# Rna-Seq Undifferentiated Differentiated Sh-Sy5Y GSE74886 1

Organism: Homo sapiens
Source: Enrichr library RNAseq Automatic GEO Signatures Human
Set type: genes differentially expressed between conditions of a GEO RNA-seq study

Up-regulated or higher (250):
ARHGAP26, SLC22A17, BP-21264C1.1, FNDC4, C12orf76, MSMO1, CACNA1D, DPYSL3, DKK3, BASP1, VAT1, HMGCS1, GABARAPL1, JAKMIP1, CLU, NDRG4, TSPAN2, SAMD4A, SERINC1, MGAT4A, TRIL, GPR85, GNG2, LHX9, ADD3,
IGF2, PGM2L1, SCG2, VGF, SLC9A7, ACTN1, STARD4, SARAF, CLIP2, TUBA1A, RAB6B, CELF3, TMEM38A, TRIB2, ARL8A, NTRK2, SLC8A1, PXDNL, SCOC, ANKRD30BL, SNX18, XPNPEP1, DLG2, TGFB3, MT-CO1,
FGF1, SPTB, MLLT11, SEPTIN4, NMNAT2, SNCA, YPEL5, TIMP3, GNAS, MT-ND4, STMN2, ZDBF2, TSPAN7, UFM1, CREM, DYNLT1, SGIP1, EPAS1, MT-ND5, SCD5, DOCK9, ZNF277, LGALS3, SLC7A14, ATP8A1,
SCN2A, SEL1L3, SEPTIN6, BMP7, KIF1A, RTN1, ECEL1, TMEM63B, DKK2, PLCB1, FRRS1L, SNAP25, OLFM1, TUBB2A, TNFRSF10B, TNNT1, PLD3, PTPRN, PPP2R5B, MAP6, SPTBN4, LGALS1, OBSCN, SAT1, NEUROG2,
DCTN2, FDFT1, GADD45A, TMEFF1, FKBP1B, STN1, TAGLN2, RAB27B, CACNA2D3, KIF5A, NEBL, GNG3, L1CAM, HS6ST2, ANXA2, TNNI3, LEPR, PHLDA1, PPP2R5C, SLC44A2, CEP70, HS3ST2, WIPI1, KIF5C, RPL27,
TPPP3, ADAMTS6, NCAM2, GPRASP1, JAG1, DUSP10, KCNB1, UTRN, AGPAT4, GRIP1, IGBP1, FDPS, AKT3, CYP51A1, RABAC1, NPTX2, RARB, ARHGAP36, MAOA, CREB5, BEX2, MCAM, ELAVL2, CD9, TEX9,
PLPPR3, KCNMB4, SULT1C4, NFASC, SOBP, TNFRSF19, UBC, JUND, PTGFR, EYA1, COL6A2, APLF, DNER, TMSB4X, PTPRM, ABTB3, GPC3, H1-0, STX3, DISC1, SLC39A10, FADS3, ACADVL, AQP1, DRD2,
SPOCK1, VEGFA, GOLGA2, ZCCHC12, PLK2, MMP15, BSCL2, STMN4, SGSM3, FEZ1, ATXN1, PPFIA3, SMIM14, CYP3A5, FAM114A1, RP5-1187M17.10, TXNIP, LOXL2, CSRP2, SYT2, GPR155, RHOC, CDKN1A, PLLP, CORO2A,
CCDC90B, SEMA3A, SEC61A2, PFKP, SYT11, FMN1, DNAH14, GAP43, VASH1, DUSP3, MAPT, JUN, AGTPBP1, TCEAL7, NELL2, GALNT6, MDK, SYT13, PMP22, NRG1, CADPS, CGNL1, TFRC, CLSTN3, NCAM1,
FAT1, RHOU, ARL6IP5, RUFY3, NOS1, RUSC1, CLSTN2, ALDH1A3, DLK1, CACNA1B, ALK, SERINC2, KBTBD11, KLF7, PMEL, OPTN, P4HA2, ARPC1B, RAB3B, TSC22D1, RAB3IP, DCLK1, ZNF204P, PKD1, RHOQ

Down-regulated or lower (250):
ABCD2, ABCE1, ABLIM1, ACTG1, ADAM12, ADAMTS19, ADAMTS9, ALG14, ANLN, ARHGAP11A, ASPM, ATAD2, BAZ1A, BAZ1B, BCAT1, BCLAF1, BIRC5, BLM, BRCA1, BRIP1, BUB1B, C7, CACNA2D2, CALR, CBX5,
CCAR1, CCNB1, CCT5, CDC42EP3, CDC45, CDC6, CDCA7L, CENPE, CENPF, CEP44, CHD3, CHGB, COLEC11, CYB561, DBF4, DBH, DDX18, DHX9, DKC1, DKK1, DNMT1, DTL, EGFR, EIF4G2, EIF5,
ENO1, EPB41, ESRRG, EXO1, EZH2, FAM167A, FAM222A, FANCI, FEN1, FKBP4, FLNA, FLRT3, FRAS1, FRMD3, FUBP1, G3BP1, GALNT13, GAREM1, GATA2, GEN1, GNG11, GPATCH4, GRK3, GSE1, GTF2I,
H1-5, H2AC11, H2AC12, H2AC14, H2AC16, H2AC21, H2AC4, H2AC8, H2BC10, H2BC13, H2BC14, H2BC18, H2BC7, H2BC8, H2BC9, H3-7, H3C13, H3C14, H3C15, H3C2, H3C3, H4C13, H4C2, H4C3, H4C5,
H4C8, HDAC9, HDGF, HEATR1, HELLS, HMGB1, HMGB2, HMGN2, HNRNPA2B1, HNRNPDL, HNRNPH1, HNRNPK, HNRNPL, HNRNPM, HNRNPR, HNRNPU, HSP90AA1, HSP90B1, HSPA5, HSPA8, HSPD1, HYOU1, ID2, ISOC1, ITGA9,
KCNJ8, KIF11, KIF15, KIF20A, KIF20B, KIF21A, LGR5, LMNB1, LMNB2, LRRN3, LYAR, LYN, MAGI1, MAP3K1, MARCHF11, MAT2A, MATR3, MCM10, MCM2, MCM3, MCM4, MCM5, MCM6, MCM7, MDN1,
MKI67, MMP16, MMP2, MTHFD1, MYC, NASP, NCAPD2, NCAPD3, NCAPG, NCAPH, NOC2L, NOC3L, NOP14, NOP56, NRCAM, NUCKS1, NUCLEOLIN, PARP1, PCDH9, PCOLCE, PDE4D, PDGFRA, PDIA4, PHIP, PLCXD3,
PLXNA1, PLXNA2, PLXNA4, POP1, PPIA, PRKCA, PRKD3, PRKDC, PROX1, PRSS12, PTBP1, PTMA, PTN, PUS7, PXDN, RANBP1, RBM25, RBM39, RCC1, RCC2, RIF1, RORB, RP11-673C5.1, RPH3A, RRM1,
RRM2, SDC2, SERPINH1, SF3B1, SF3B3, SFPQ, SGK1, SKP2, SLC6A2, SLC7A2, SMAD9, SMC4, SNAP23, SPAG5, SRRT, SRSF1, SRSF2, SRSF3, SRSF6, SRSF7, SSH2, SSRP1, STRA6, SYNCRIP, SYNE2,
SYNPO2, SYT4, TBX3, TCF12, TFPI2, THOC1, TLN2, TMPO, TMT1A, TOP2A, TPM1, TPP2, TPX2, TUBA1B, UBTF, UHRF1, UMPS, UNC5B, UTP20, VDAC1, WWC2, ZNF207, ZNF638, ZNF704, ZWINT

Study: GSE74886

______________________________

> _Exercise directions_: Each record above has to be retyped exactly, with nothing left out.

> _The answer_:
# Rna-Seq Undifferentiated Differentiated Sh-Sy5Y GSE74886 1

Organism: Homo sapiens
Source: Enrichr library RNAseq Automatic GEO Signatures Human
Set type: genes differentially expressed between conditions of a GEO RNA-seq study

Up-regulated or higher (250):
ARHGAP26, SLC22A17, BP-21264C1.1, FNDC4, C12orf76, MSMO1, CACNA1D, DPYSL3, DKK3, BASP1, VAT1, HMGCS1, GABARAPL1, JAKMIP1, CLU, NDRG4, TSPAN2, SAMD4A, SERINC1, MGAT4A, TRIL, GPR85, GNG2, LHX9, ADD3,
IGF2, PGM2L1, SCG2, VGF, SLC9A7, ACTN1, STARD4, SARAF, CLIP2, TUBA1A, RAB6B, CELF3, TMEM38A, TRIB2, ARL8A, NTRK2, SLC8A1, PXDNL, SCOC, ANKRD30BL, SNX18, XPNPEP1, DLG2, TGFB3, MT-CO1,
FGF1, SPTB, MLLT11, SEPTIN4, NMNAT2, SNCA, YPEL5, TIMP3, GNAS, MT-ND4, STMN2, ZDBF2, TSPAN7, UFM1, CREM, DYNLT1, SGIP1, EPAS1, MT-ND5, SCD5, DOCK9, ZNF277, LGALS3, SLC7A14, ATP8A1,
SCN2A, SEL1L3, SEPTIN6, BMP7, KIF1A, RTN1, ECEL1, TMEM63B, DKK2, PLCB1, FRRS1L, SNAP25, OLFM1, TUBB2A, TNFRSF10B, TNNT1, PLD3, PTPRN, PPP2R5B, MAP6, SPTBN4, LGALS1, OBSCN, SAT1, NEUROG2,
DCTN2, FDFT1, GADD45A, TMEFF1, FKBP1B, STN1, TAGLN2, RAB27B, CACNA2D3, KIF5A, NEBL, GNG3, L1CAM, HS6ST2, ANXA2, TNNI3, LEPR, PHLDA1, PPP2R5C, SLC44A2, CEP70, HS3ST2, WIPI1, KIF5C, RPL27,
TPPP3, ADAMTS6, NCAM2, GPRASP1, JAG1, DUSP10, KCNB1, UTRN, AGPAT4, GRIP1, IGBP1, FDPS, AKT3, CYP51A1, RABAC1, NPTX2, RARB, ARHGAP36, MAOA, CREB5, BEX2, MCAM, ELAVL2, CD9, TEX9,
PLPPR3, KCNMB4, SULT1C4, NFASC, SOBP, TNFRSF19, UBC, JUND, PTGFR, EYA1, COL6A2, APLF, DNER, TMSB4X, PTPRM, ABTB3, GPC3, H1-0, STX3, DISC1, SLC39A10, FADS3, ACADVL, AQP1, DRD2,
SPOCK1, VEGFA, GOLGA2, ZCCHC12, PLK2, MMP15, BSCL2, STMN4, SGSM3, FEZ1, ATXN1, PPFIA3, SMIM14, CYP3A5, FAM114A1, RP5-1187M17.10, TXNIP, LOXL2, CSRP2, SYT2, GPR155, RHOC, CDKN1A, PLLP, CORO2A,
CCDC90B, SEMA3A, SEC61A2, PFKP, SYT11, FMN1, DNAH14, GAP43, VASH1, DUSP3, MAPT, JUN, AGTPBP1, TCEAL7, NELL2, GALNT6, MDK, SYT13, PMP22, NRG1, CADPS, CGNL1, TFRC, CLSTN3, NCAM1,
FAT1, RHOU, ARL6IP5, RUFY3, NOS1, RUSC1, CLSTN2, ALDH1A3, DLK1, CACNA1B, ALK, SERINC2, KBTBD11, KLF7, PMEL, OPTN, P4HA2, ARPC1B, RAB3B, TSC22D1, RAB3IP, DCLK1, ZNF204P, PKD1, RHOQ

Down-regulated or lower (250):
ABCD2, ABCE1, ABLIM1, ACTG1, ADAM12, ADAMTS19, ADAMTS9, ALG14, ANLN, ARHGAP11A, ASPM, ATAD2, BAZ1A, BAZ1B, BCAT1, BCLAF1, BIRC5, BLM, BRCA1, BRIP1, BUB1B, C7, CACNA2D2, CALR, CBX5,
CCAR1, CCNB1, CCT5, CDC42EP3, CDC45, CDC6, CDCA7L, CENPE, CENPF, CEP44, CHD3, CHGB, COLEC11, CYB561, DBF4, DBH, DDX18, DHX9, DKC1, DKK1, DNMT1, DTL, EGFR, EIF4G2, EIF5,
ENO1, EPB41, ESRRG, EXO1, EZH2, FAM167A, FAM222A, FANCI, FEN1, FKBP4, FLNA, FLRT3, FRAS1, FRMD3, FUBP1, G3BP1, GALNT13, GAREM1, GATA2, GEN1, GNG11, GPATCH4, GRK3, GSE1, GTF2I,
H1-5, H2AC11, H2AC12, H2AC14, H2AC16, H2AC21, H2AC4, H2AC8, H2BC10, H2BC13, H2BC14, H2BC18, H2BC7, H2BC8, H2BC9, H3-7, H3C13, H3C14, H3C15, H3C2, H3C3, H4C13, H4C2, H4C3, H4C5,
H4C8, HDAC9, HDGF, HEATR1, HELLS, HMGB1, HMGB2, HMGN2, HNRNPA2B1, HNRNPDL, HNRNPH1, HNRNPK, HNRNPL, HNRNPM, HNRNPR, HNRNPU, HSP90AA1, HSP90B1, HSPA5, HSPA8, HSPD1, HYOU1, ID2, ISOC1, ITGA9,
KCNJ8, KIF11, KIF15, KIF20A, KIF20B, KIF21A, LGR5, LMNB1, LMNB2, LRRN3, LYAR, LYN, MAGI1, MAP3K1, MARCHF11, MAT2A, MATR3, MCM10, MCM2, MCM3, MCM4, MCM5, MCM6, MCM7, MDN1,
MKI67, MMP16, MMP2, MTHFD1, MYC, NASP, NCAPD2, NCAPD3, NCAPG, NCAPH, NOC2L, NOC3L, NOP14, NOP56, NRCAM, NUCKS1, NUCLEOLIN, PARP1, PCDH9, PCOLCE, PDE4D, PDGFRA, PDIA4, PHIP, PLCXD3,
PLXNA1, PLXNA2, PLXNA4, POP1, PPIA, PRKCA, PRKD3, PRKDC, PROX1, PRSS12, PTBP1, PTMA, PTN, PUS7, PXDN, RANBP1, RBM25, RBM39, RCC1, RCC2, RIF1, RORB, RP11-673C5.1, RPH3A, RRM1,
RRM2, SDC2, SERPINH1, SF3B1, SF3B3, SFPQ, SGK1, SKP2, SLC6A2, SLC7A2, SMAD9, SMC4, SNAP23, SPAG5, SRRT, SRSF1, SRSF2, SRSF3, SRSF6, SRSF7, SSH2, SSRP1, STRA6, SYNCRIP, SYNE2,
SYNPO2, SYT4, TBX3, TCF12, TFPI2, THOC1, TLN2, TMPO, TMT1A, TOP2A, TPM1, TPP2, TPX2, TUBA1B, UBTF, UHRF1, UMPS, UNC5B, UTP20, VDAC1, WWC2, ZNF207, ZNF638, ZNF704, ZWINT

Study: GSE74886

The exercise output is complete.